(Collection entries)
####################

# BL6311 (ELL)

Organism: Homo sapiens
Source: Harmonizome dataset NURSA Protein Complexes
Set type: protein complex
Association: protein-protein complex associations by identification of protein in complex recovered using IP-MS
Measurement: protein complex by immuno-precipitation followed by mass spectrometry

Genes (202):
ABL2, ACTG1, ACTG2, AFF1, AFF4, ANLN, ANXA2, ATAD5, BAIAP2, BBX, BLM, C1orf226, C4B, CCAR2, CCDC6, CCT2, CCT3, CCT4, CDK9, CEP170, CHD4, CKAP5, CLASP1, CLASP2, CNOT1,
CNOT7, COIL, CPOX, CTNND1, DAB2IP, DDB1, DDIT4, DDX17, DDX19A, DDX3Y, DDX46, DDX5, DIDO1, DNAH5, DOCK1, DOCK2, DOCK5, DSP, EAF1, EEF1A1, EEF1A2, EIF4A2, EIF4A3, ELL, ELL2,
ELMO2, ELMO3, ELOC, EWSR1, FIP1L1, FLYWCH1, FNBP4, GAPDH, GTF2I, GTF3C3, H2BC10, H4C1, HCFC1, HDLBP, HLTF, HMGB1P10, HNRNPA1, HNRNPA2B1, HNRNPH1, HNRNPK, HNRNPM, HNRNPR, HNRNPU, HSD17B4, HSP90AA1,
HSP90AB1, HSPA1B, HSPA1L, HSPA2, HSPA5, HSPA6, HSPA8, HSPD1, IGFBP3, INTS1, INTS4, IQGAP1, KIF23, KIF2C, KIFC1, KNSTRN, LIG3, LMNA, LMNB2, LMO7, MAD1L1, MAGED2, MAP1S, MAP4, MAP7,
MATR3, MCM2, MCM3, MCM4, MCM6, MDC1, MELTF, MLH1, MLLT1, MLLT3, MSH6, NDRG1, NFRKB, NOLC1, NONO, NR3C1, NUMA1, NUP107, NUP153, NUP160, PACS1, PARP1, PARP9, PATL1, PBRM1,
PCBP1, PCBP2, PCBP3, PDS5A, PHF8, PHGDH, POLDIP3, POLR1A, POLR2H, PRDX4, PRKAR2A, PRPF6, PRPF8, PSPC1, RACGAP1, RAD50, RAVER1, RBM15, RBM25, RBM39, RELA, RFC1, RFC2, RFC3, RFC4,
RIF1, RNF220, RPL7, RPRD2, RUVBL1, RUVBL2, SAG, SAMD1, SCRIB, SEPTIN7, SEPTIN9, SFPQ, SIN3A, SLTM, SLX9, SMARCC2, SNW1, SP1, SPAG5, SYDE1, SYMPK, SYNGAP1, TARDBP, TBL3, TCOF1,
THAP12, TJP1, TJP2, TLE3, TOP2A, TPX2, TRIM21, TRIM28, TRMT1, TUBA1C, TUBA3E, TUBA4A, TUBB, TUBB2A, TUBB4B, TUBB6, TUBB7P, U2AF1, UBA52, UBR5, UBTF, VASP, VIM, WDR36, WDR37,
YWHAG, ZFP36
GO0009749 response to glucose stimulus
Rattus norvegicus, miEAA, miRWalk GO mature

microRNAs (15):
rno-miR-132-3p rno-miR-1-3p rno-miR-222-3p rno-miR-190a-5p rno-miR-133b-3p rno-miR-21-5p rno-miR-221-3p rno-miR-30c-5p rno-miR-133a-3p rno-miR-383-5p rno-miR-24-3p rno-miR-338-3p rno-miR-494-3p rno-miR-30a-5p rno-miR-124-3p
Phenotype: X ray resistance: normal
Species: Saccharomyces cerevisiae S288C
Database: Saccharomyces Genome Database phenotype annotations
Description: The level of resistance to X ray exposure.

Genes whose perturbation gives this phenotype (4):
- MAG1 (DNA-3-methyladenine glycosylase II): reduction of function, classical genetics PMID:195865
- MET18 (Met18p): reduction of function, classical genetics PMID:195865
- MMS1 (Mms1p): reduction of function, classical genetics PMID:195865
- MMS4 (Mms4p): reduction of function, classical genetics PMID:195865
GOBP_CELLULAR_RESPONSE_TO_BIOTIC_STIMULUS
Homo sapiens, MSigDB 2026.2.Hs, GO biological process

cellular response to biotic stimulus

Exact source: GO:0071216

Members (239):
ABCA1, ACOD1, ADAM9, ADAMTS13, AHR, AKAP8, ANKRD1, APAF1, ARID5A, ASS1, ATG10, AXL, B2M, BCL10, BMP6, BPI, BTK, CACTIN, CAMP, CAPN2, CARD16, CARD17P, CARD8, CASP1, CASP7,
CCL2, CCL27, CCL28, CCR5, CD14, CD180, CD200, CD36, CD55, CD6, CD68, CDA, CDC73, CDK19, CEBPB, CEBPE, CHMP5, CLEC7A, CSF2, CSF3, CTR9, CTSG, CX3CL1, CX3CR1, CXCL10,
CXCL13, CXCL5, CXCL6, CXCL8, CXCL9, CYRIB, DAB2IP, DDIT3, DEFB114, DEFB118, DEFB124, DEFB131A, EDNRB, EFNB2, EIF2AK3, EME1, EPHB2, FBH1, FCAR, FZD5, GATA1, GBP2, GBP3, GBP5, GFI1,
GHSR, GIT1, GSK3A, GSK3B, GSTP1, HADHB, HAVCR2, HCK, HDAC5, HMGB1, HMGB2, HMGCS2, HSP90AA1, IGFBPL1, IL10, IL18, IL18R1, IL18RAP, IL1A, IL1B, IL24, IL36A, IL36B, IL36G, IL36RN,
IL37, IL38, IL6, IRAK1, IRAK2, IRAK3, IRAK4, IRF5, IRGM, JAK2, KMO, LACRT, LBP, LCN2, LDOC1, LILRA2, LILRB1, LILRB2, LTF, LY86, LY96, LYN, MALT1, MAP2K3, MAPK14,
MAPK8, MEF2C, MIF, MIR105-1, MIR128-1, MIR140, MIR146A, MIR17, MIR187, MIR19A, MIR19B1, MIR20A, MIR21, MIR223, MIR224, MIR342, MIR433, MIR766, MMP3, MMP8, MMP9, MTDH, MUS81, MYD88, NFKB1,
NFKBIB, NFKBIL1, NFKBIZ, NLRP3, NLRP7, NOD2, NOTCH1, NOTCH2, NR1D1, NR1H3, NR1H4, NR1I2, NUGGC, OPRK1, PABPN1, PAF1, PDCD4, PDE4B, PF4, PF4V1, PLAA, PLCG2, PLSCR3, PLSCR4, PPARD,
PPBP, PPM1E, PRKCA, PRKCE, PRPF8, PTAFR, PTPN11, PTPN22, PTPN6, PYCARD, RARA, RELA, RHOA, SASH1, SBNO2, SCARB1, SCIMP, SELENOS, SERPINE1, SHPK, SIGIRR, SIRPA, SLC7A5, SLX4, SMAD3,
SMC1A, SPI1, STAP1, SYK, TBXA2R, TICAM1, TICAM2, TIGAR, TIRAP, TLR1, TLR10, TLR2, TLR4, TLR6, TLR9, TMCO1, TNF, TNFAIP3, TNFRSF1A, TNFRSF1B, TNFSF4, TNIP1, TNIP2, TNIP3, TP53,
TRAF6, TREM2, TRIB1, TRIM41, TRIM5, TSPO, TXNIP, UPF1, VIM, WFS1, WNT5A, XBP1, ZC3H12A, ZFP36
KLHL35, KLRA1P, KLRG2, KNTC1, KRABD1, KRABD5, KRT1, KRT10, KRT72, KRTAP1-1, KRTAP1-5, KRTAP10-6, KRTAP20-1, KSR2, L3MBTL4, LAMA3, LAMB4, LAMP3, LAMTOR3, LARGE2, LAYN, LDAH, LENG1, LGI2, LGI3,
LGI4, LGMN, LGR5, LGR6, LHFPL3, LHX5, LHX6, LIN7A, LINC00184, LINC00242, LINC00312, LINC00324, LINC00626, LINC00862, LINC01630, LINC03042, LINGO1, LIPC, LIPG, LIPT1, LITAF, LKAAEAR1, LMAN1, LMO2, LMOD1,
LMTK3, LOC100128977, LOC100129387, LOC100130148, LOC100130275, LOC100130581, LOC100131067, LOC100132273, LOC100132707, LOC100132724, LOC100133315, LOC100190938, LOC100270746, LOC100287177, LOC100287559, LOC100288524, LOC100288846, LOC100289656, LOC100294362, LOC100499484, LOC100505854, LOC100506013, LOC100506068, LOC100506713, LOC100506779,
LOC100507050, LOC100507066, LOC100507240, LOC100507246, LOC100507346, LOC100507421, LOC100507495, LOC100507588, LOC100652770, LOC145663, LOC149086, LOC150197, LOC157381, LOC253962, LOC257396, LOC283392, LOC283481, LOC283731, LOC283761, LOC284648, LOC284801, LOC285456, LOC286002, LOC286189, LOC339593,
LOC386597, LOC388796, LOC388906, LOC392232, LOC400456, LOC400657, LOC400927, LOC402160, LOC407835, LOC440288, LOC440461, LOC440925, LOC440944, LOC494558, LOC550643, LOC554223, LOC643733, LOC648809, LOC648987, LOC653486, LOC727915, LOC728558, LOC728739, LOC729911, LOH12CR2,
LONRF2, LONRF3, LPAR3, LRAT, LRCH2, LRFN2, LRFN5, LRP2, LRRC10B, LRRC14B, LRRC17, LRRC32, LRRC36, LRRC3B, LRRC40, LRRC46, LRRC71, LRRC8C, LRRC8C-DT, LRRC8D, LRRK1, LSR, LURAP1L, LUZP6, LVRN,
LYRM9, LYSMD2, LZTR1, M6PR, MAD2L2, MADD, MAGED2, MAL, MAL2, MAN1A2, MAP3K12, MAP3K15, MAP3K21, MAP3K9, MAPK4, MAPK8IP2, MAPRE2, MAPT, MARK1, MARK2P9, MARVELD3, MASP1, MATK, MBTPS2, MCF2L,
MCIDAS, MCM10, MCM3AP, MCOLN3, MDFI, MDGA2, MDH1, MED22, MED30, MED31, MED4, MEGF11, MEIOC, MEOX2, METTL16, METTL18, METTL24, METTL9, MFAP2, MFAP5, MFF, MFSD11, MFSD6, MGAT3, MGAT5B,
MGC16703, MGST1, MIA3, MINDY3, MIPOL1, MIR1-2, MIR1208, MIR1253, MIR128-1, MIR148A, MIR184, MIR193B, MIR203A, MIR203B, MIR2110, MIR221, MIR2276, MIR301A, MIR3064, MIR3189, MIR34B, MIR3656, MIR3665, MIR3922, MIR4258,
MIR4469, MIR4488, MIR4520-1, MIR4520-2, MIR4526, MIR4665, MIR4678, MIR4687, MIR4755, MIR4764, MIR4783, MIR4799, MIR504, MIR5047, MIR601, MIR623, MIR632, MIR636, MIR663A, MIR7-3, MIR7-3HG, MIR99A, MIRLET7C, MLANA, MLKL,
MMD2, MMP15, MMP25, MOB4, MOCS2, MORC2, MOV10, MPND, MPV17L2, MRAP, MRFAP1L1, MRGPRE, MRPL1, MRPL10, MRPL24, MRPL42, MRPL46, MRPL58, MRPS11, MRPS18A, MRPS18C, MRPS24, MRPS33, MRPS35, MSI1,
MSRB2, MST1P2, MSX2P1, MT1F, MT3, MTBP, MTERF1, MTG2, MTMR7, MTNR1A, MTNR1B, MTPN, MTR, MTRF1, MTUS1, MX2, MXD1, MXRA5, MYBPC2, MYCN, MYH11, MYO15B, MYO1E, MYO5B, MYO7A,
MYOCD, MYOM3, MYRIP, NAALAD2, NALF1, NALF2, NANP, NAP1L2, NAPA, NAPEPLD, NARF, NAV1, NBEAL1, NCALD, NCAN, NCCRP1, NCKAP5, NCOA3, NCSTN, NDFIP1, NDNF, NDRG4, NDST3, NDUFA6, NDUFA9,
NDUFAF7, NDUFB4, NDUFS1, NDUFS5, NECAB1, NEFH, NEK3, NELL1, NEMF, NEUROG1, NEUROG2, NFE2, NFYC, NGB, NHLRC3, NHSL1-AS1, NHSL2, NIBAN1, NIBAN2, NIF3L1, NIP7, NIPAL2, NKAPD1, NKD1, NKX2-4,
NLGN4X, NLGN4Y, NLRC5, NLRP6, NMU, NMUR1, NOL4, NOSIP, NOTUM, NOVA2, NPBWR1, NPFFR1, NPHS2, NPM2, NPM3, NPNT, NPPB, NPPC, NPR1, NPY, NPY2R, NPY5R, NR0B1, NR1H2, NR1I2,
NRARP, NRBP1, NRDC, NRG1, NRG3, NRG4, NRIP3, NRK, NRP1, NRROS, NT5C1A, NTM, NTN4, NTS, NTSR1, NUCB2, NUDT21, NUDT5, NUP35, NUP42, NUP93, NUSAP1, NVL, NWD2, NXPH3,
OCLN, ODAD2, ODAPH, OGFOD1, OGN, OIP5, OLIG2, OPA1, OPN4, OPRK1, ORC2, ORC5, OSBPL1A, OTOP1, OTOP2, OVOL1, OVOL2, OXR1, OXT, P2RX2, P4HB, PAAF1, PABIR3, PABPC5, PABPN1,
PACSIN1, PADI2, PAK5, PALM3, PAN2, PANK1, PANX2, PAPLN, PAPOLA, PAR1, PARK7, PARP12, PARP4, PARPBP, PCAT19, PCDH10, PCDH17, PCDH9, PCDHAC1, PCDHB11, PCDHGA10, PCDHGB3, PCNX1, PCOLCE2, PCP4L1,
PCSK1N, PCSK2, PCYOX1L, PDAP1, PDCD11, PDE1B, PDE1C, PDE2A, PDE3A, PDE9A, PDGFD, PDPN, PDZD9, PDZRN4, PES1, PEX11B, PEX5L, PFDN5, PFKM, PFN3, PGBD4, PGM2L1, PGP, PGPEP1, PHF19,
PHF24, PHGDH, PHOX2B, PIANP, PICALM, PIERCE2, PIEZO2, PIGA, PIGB, PIGL, PIH1D2, PIK3IP1, PISD, PKD2L2, PKHD1L1, PKP2, PLA2G3, PLA2G7, PLCXD1, PLCXD3, PLEKHA7, PLEKHD1, PLEKHG1, PLEKHG4, PLK5,
PLLP, PLOD2, PLP1, PLPP6, PLPPR4, PLXNA4, PMPCA, PMPCB, PNMA1, PNMT, PNN, PNPLA4, PNPLA5, PNPO, PODXL2, POFUT3, POLB, POLDIP2, POLDIP3, POLR1E, POLR2F, POLR2H, POLR2I, POLR3F, POLR3H,
POMC, PON2, POP5, POU2AF3, PPBP, PPFIA2, PPIL3, PPM1K, PPM1N, PPME1, PPP1R16B, PPP1R1A, PPP1R1B, PPP1R3F, PPP3CB, PPTC7, PRDM14, PRDM16-DT, PRDM2, PRDX2, PREX2, PRICKLE2, PRKCG, PROK2, PROSER1,
PRR11, PRR25, PRR35, PRR5, PRRG1, PRRX2, PSD2, PSIP1, PSMA3-AS1, PSMA6, PSMB1, PSMD11, PSMD3, PTCHD1, PTER, PTGS2, PTH2R, PTPN13, PTPN22, PTPN5, PTPRD, PTPRO, PWAR5, PXMP4, QRFPR,
QSOX1, QTMAN, R3HCC1, RAB19, RAB27B, RAB38, RAB3C, RAB3IP, RAB5A, RAB5C, RABGGTA, RACK1, RAD21L1, RAD51AP1, RAD9B, RAET1L, RAI2, RALGAPA1, RAMP2, RAMP3, RANBP17, RASAL1, RASEF, RASGEF1C, RASGRF2,
RASGRP1, RASGRP2, RASL10A, RAVER2, RBBP5, RBIS, RBM20, RBM25, RBM47, RBP7, RCN1, RDH11, RDH13, REEP1, REEP4, REG4, RELN, REM1, RET, REXO1, RFT1, RFX6, RGCC, RGS2, RGS22,
RGS4, RGS6, RGS7BP, RHBG, RHOBTB1, RHOV, RIC3, RIIAD1, RIMS2, RIPK4, RIPPLY1, RNASEK, RNASEK-C17orf49, RND1, RNF121, RNF126P1, RNF139, RNF150, RNF152, RNF182, RNF20, RNF39, RNF5P1, RNU12, RNU4ATAC,
RNU6ATAC, RO60, ROCK1P1, ROR2, RORB, RPL26, RPL28, RPL34, RPL36A, RPL36A-HNRNPH2, RPL41, RPL6, RPL7, RPL7A, RPP25, RPS14, RPS6, RPS6KA2, RPS6KA5, RRAGA, RRAGB, RRAGD, RSL24D1, RSPO4, RSRC2,
RTCA, RTN1, RUBCNL, RUMY2, RUMY4, RUSF1, RYR2, S1PR5, SACK1B, SACK1E, SALL1, SALL3, SAP130, SAYSD1, SBK1, SBSPON, SCAMP5, SCAND1, SCARA5, SCGB1C1, SCGN, SCRG1, SCRN3, SCRT1, SCRT2,
SCTR, SCUBE2, SDCBP, SDF2L1, SDK2, SEC11A, SEC14L4, SEC22C, SELENOV, SENP1, SEPTIN3, SERPINE3, SERTAD1, SERTAD3, SERTM1, SETBP1, SETD1A, SETD4, SEZ6L, SF3A1, SF3B4, SFMBT2, SFRP1, SFRP5, SGK3,
SGMS1, SGPP2, SH2D1A, SH3BGR, SHANK3, SHC2, SHISA3, SHISA7, SHISAL2A, SHROOM3, SIAH3, SIDT1, SIDT2, SIKE1, SIX6, SKA2, SKAP1, SKIDA1, SLAIN1, SLC15A1, SLC16A11, SLC17A6, SLC17A8, SLC1A1, SLC22A16,
SLC22A17, SLC24A3, SLC25A18, SLC25A24, SLC25A53, SLC26A10P, SLC26A5, SLC29A2, SLC30A3, SLC30A4, SLC30A9, SLC34A2, SLC35B1, SLC35B4, SLC35D3, SLC35E4, SLC35F1, SLC35F4, SLC3A2, SLC44A3, SLC47A1, SLC4A10, SLC4A11, SLC5A5, SLC5A8,
SLC67A2, SLC68A1, SLC6A1, SLC6A3, SLC6A7, SLC7A10, SLC9A3, SLC9A4, SLC9A5, SLC9C1, SLCO4A1, SLCO5A1, SLFN11, SLFN12, SLIRP, SLIRP-OT1, SLIT2-IT1, SLITRK3, SLITRK5, SLX4, SMAGP, SMTN, SNAP23, SNAP91, SNCAIP,
SNHG1, SNHG10, SNHG12, SNORA16A, SNORA21, SNORA26, SNORA44, SNORA48, SNORA55, SNORA65, SNORD111B, SNORD113-6, SNORD12C, SNORD1A, SNORD2, SNORD24, SNORD25, SNORD26, SNORD36A, SNORD36B, SNORD60, SNORD65, SNORD72, SNORD75, SNORD76,
SNORD83A, SNORD83B, SNORD87, SNORD93, SNORD95, SNRNP200, SNRNP27, SNRNP40, SNRPB2, SNTB2, SNUPN, SNW1, SNX22, SNX24, SNX31, SOWAHA, SOWAHB, SOX2, SOX7, SP110, SP5, SP8, SP9, SPAG1, SPAG17,
SPAG8, SPAG9, SPATA41, SPATS1, SPG21, SPINK2, SPNS1, SPR, SPTBN4, SPTSSB, SRD5A2, SREK1IP1, SRGAP3, SRGN, SRSF11, SRY, SSBP1, SSTR5, SSUH2, ST14, ST7, ST7-OT4, ST8SIA3, ST8SIA6, STAC,
STAC2, STAT3, STAT4, STAT5A, STEAP2, STK24, STK26, STK32A, STK38L, STMND1, STMP1, STRA6, STRADA, STRIP1, STUM, STXBP5L, SUCLG1, SULF2, SUPV3L1, SUV39H2, SV2C, SVEP1, SWSAP1, SWT1, SYCE3,
SYCN, SYCP1, SYF2, SYK, SYN2, SYNE1, SYNE2, SYNGR3, SYPL2, SYT10, SYT12, SYT2, SYT3, SYT9, TAF7, TAFA4, TAL1, TANGO6, TARBP2, TBC1D10B, TBC1D30, TBC1D32, TBCB, TBCCD1, TBL1Y,
TBX3, TBX4, TCN2, TCP1, TDP1, TEAD2, TECPR2, TECTA, TEK, TEKT1, TEKT2, TESK2, TET1, TEX10, TF, TFAP2C, TFCP2L1, TFEC, TGOLN2, THAP12, THAP7-AS1, THBD, THBS4, TIAM1, TICAM2,
TICRR, TIGD2, TIMM17A, TINCR, TLCD3B, TLCD4-RWDD3, TLL1, TLR2, TLX2, TM6SF1, TMC5, TMC7, TMEFF2, TMEM130, TMEM131L, TMEM132E, TMEM150C, TMEM151A, TMEM151B, TMEM163, TMEM176B, TMEM179, TMEM196, TMEM215, TMEM219,
TMEM235, TMEM41A, TMEM60, TMEM61, TMEM69, TMEM74, TMEM74B, TMIE, TMOD1, TMOD4, TMPRSS11D, TMPRSS2, TMSB4X, TMT1A, TNFRSF10C, TNFRSF11A, TNFRSF1A, TNFRSF8, TNFSF9, TNK1, TNKS2, TNPO3, TOE1, TOMM22, TOMM40,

####################

### Assignment:
Filter the lines above, keeping and copying those that contain "resistance".

### Answer:
Phenotype: X ray resistance: normal
Description: The level of resistance to X ray exposure.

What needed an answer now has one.